DATA TO USE below:

Terpenoid backbone biosynthesis in an organism or community that the file does not name
Subsystem of 1496.3127.PATRIC.KEGGprot.bhi (csbl/cdifficile_diet_interactions), a genome-scale metabolic model of an organism or community that the file does not name. It holds 13 reactions and 14 genes.
The model file names no subsystems; reactions are grouped by the subsystem or pathway that their identifiers have in BiGG, VMH, KEGG or MetaCyc.

- 2-C-methyl-D-erythritol2-4-cyclodiphosphate + 2 H+ + 2 Reducedferredoxin <=> 1-Hydroxy-2-methyl-2-butenyl 4-diphosphate + H2O + 2 Oxidizedferredoxin in the cytosol. (E)-4-hydroxy-3-methylbut-2-en-1-yl-diphosphate:oxidized ferredoxin (EC 1.17.7.1), encoded by cdc:CD196_1992.
- NADH + H+ + 1-Hydroxy-2-methyl-2-butenyl 4-diphosphate => H2O + NAD + DMAPP in the cytosol. (E)-4-hydroxy-3-methylbut-2-en-1-yl diphosphate reductase (EC 1.17.1.2), encoded by tfr:BR63_04245 or cdc:CD196_1738 or sth:STH1670.
- Isopentenyldiphosphate <=> DMAPP in the cytosol. Isopentenylpyrophosphate Isomerase (EC 5.3.3.2), encoded by mcol:MCOLE_v1c04920.
- Isopentenyldiphosphate + DMAPP => PPi + H+ + Geranyldiphosphate in the cytosol. (2E,6E)-farnesyl diphosphate synthetase (EC 2.5.1.1), encoded by cdf:CD630_12050.
- Geranyldiphosphate + Isopentenyldiphosphate => Farnesyldiphosphate + PPi + H+ in the cytosol. (2E,6E)-farnesyl diphosphate synthase (EC 2.5.1.10), encoded by cdf:CD630_12050.
- Isopentenyldiphosphate + Farnesyldiphosphate => Geranylgeranyl diphosphate + PPi + H+ in the cytosol. Trans,Trans-Farnesyl-Diphosphate:Isopentenyl-Diphosphate Farnesyltranstransferase (EC 2.5.1.29), encoded by cdf:CD630_12050.
- 4 Isopentenyldiphosphate + Farnesyldiphosphate => all-trans-Heptaprenyl diphosphate + 4 PPi + 4 H+ in the cytosol. Heppp Synthase (EC 2.5.1.30), encoded by cdf:CD630_32720 or sth:STH903.
- 8 Isopentenyldiphosphate + Farnesyldiphosphate => 8 PPi + 8 H+ + Bactoprenyl diphosphate in the cytosol. Undecaprenyl diphosphate synthase (EC 2.5.1.31), no gene assigned.
- NADPH + H+ + 1-Hydroxy-2-methyl-2-butenyl 4-diphosphate => H2O + NADP + Isopentenyldiphosphate in the cytosol. (E)-4-hydroxy-3-methylbut-2-en-1-yl diphosphate reductase (EC 1.17.1.2), encoded by tfr:BR63_04245 or cdc:CD196_1738 or sth:STH1670.
- trans,trans,cis-Geranylgeranyl diphosphate + 7 Isopentenyldiphosphate => 7 PPi + 7 H+ + Bactoprenyl diphosphate in the cytosol. Di-Trans,Poly-Cis-Decaprenyl-Diphosphate:Isopentenyl-Diphosphate (EC 2.5.1.31), encoded by cdf:CD630_27620 or cdf:CD630_21360.
- 2-C-methyl-D-erythritol4-phosphate + NADP <=> 1-deoxy-D-xylulose5-phosphate + NADPH + H+ in the cytosol. 1-Deoxy-D-xylulose-5-phosphate isomeroreductase (EC 1.1.1.267), encoded by cdc:CD196_1994 or psim:KR76_10670.
- 4--cytidine5-diphospho-2-C-methyl-D-erythritol + ATP <=> 2-phospho-4--cytidine5-diphospho-2-C-methyl-D-erythritol + ADP + H+ in the cytosol. Cdp-Me Kinase (EC 2.7.1.148), encoded by cdf:CD630_35660.
- CMP + 2-C-methyl-D-erythritol2-4-cyclodiphosphate => 2-phospho-4--cytidine5-diphospho-2-C-methyl-D-erythritol in the cytosol. 2-C-methyl-D-erythritol 2,4-cyclodiphosphate synthase (EC 4.6.1.12), encoded by cdc:CD196_0049.

Genes: cdc:CD196_1992, cdc:CD196_1994, psim:KR76_10670, mcol:MCOLE_v1c04920, tfr:BR63_04245, cdc:CD196_1738, sth:STH1670, cdf:CD630_35660, cdc:CD196_0049, cdf:CD630_27620, cdf:CD630_21360, cdf:CD630_12050, cdf:CD630_32720, sth:STH903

End of DATA TO USE.

YOUR GOAL
Copy out the range of lines above starting at the line with "Subsystem of 1496.3127.PATRIC.KEGGprot.bhi" and ending at the line with "- Isopentenyldiphosphate + Farnesyldiphosphate", exactly and including both.

TASK SOLUTION
Subsystem of 1496.3127.PATRIC.KEGGprot.bhi (csbl/cdifficile_diet_interactions), a genome-scale metabolic model of an organism or community that the file does not name. It holds 13 reactions and 14 genes.
The model file names no subsystems; reactions are grouped by the subsystem or pathway that their identifiers have in BiGG, VMH, KEGG or MetaCyc.

- 2-C-methyl-D-erythritol2-4-cyclodiphosphate + 2 H+ + 2 Reducedferredoxin <=> 1-Hydroxy-2-methyl-2-butenyl 4-diphosphate + H2O + 2 Oxidizedferredoxin in the cytosol. (E)-4-hydroxy-3-methylbut-2-en-1-yl-diphosphate:oxidized ferredoxin (EC 1.17.7.1), encoded by cdc:CD196_1992.
- NADH + H+ + 1-Hydroxy-2-methyl-2-butenyl 4-diphosphate => H2O + NAD + DMAPP in the cytosol. (E)-4-hydroxy-3-methylbut-2-en-1-yl diphosphate reductase (EC 1.17.1.2), encoded by tfr:BR63_04245 or cdc:CD196_1738 or sth:STH1670.
- Isopentenyldiphosphate <=> DMAPP in the cytosol. Isopentenylpyrophosphate Isomerase (EC 5.3.3.2), encoded by mcol:MCOLE_v1c04920.
- Isopentenyldiphosphate + DMAPP => PPi + H+ + Geranyldiphosphate in the cytosol. (2E,6E)-farnesyl diphosphate synthetase (EC 2.5.1.1), encoded by cdf:CD630_12050.
- Geranyldiphosphate + Isopentenyldiphosphate => Farnesyldiphosphate + PPi + H+ in the cytosol. (2E,6E)-farnesyl diphosphate synthase (EC 2.5.1.10), encoded by cdf:CD630_12050.
- Isopentenyldiphosphate + Farnesyldiphosphate => Geranylgeranyl diphosphate + PPi + H+ in the cytosol. Trans,Trans-Farnesyl-Diphosphate:Isopentenyl-Diphosphate Farnesyltranstransferase (EC 2.5.1.29), encoded by cdf:CD630_12050.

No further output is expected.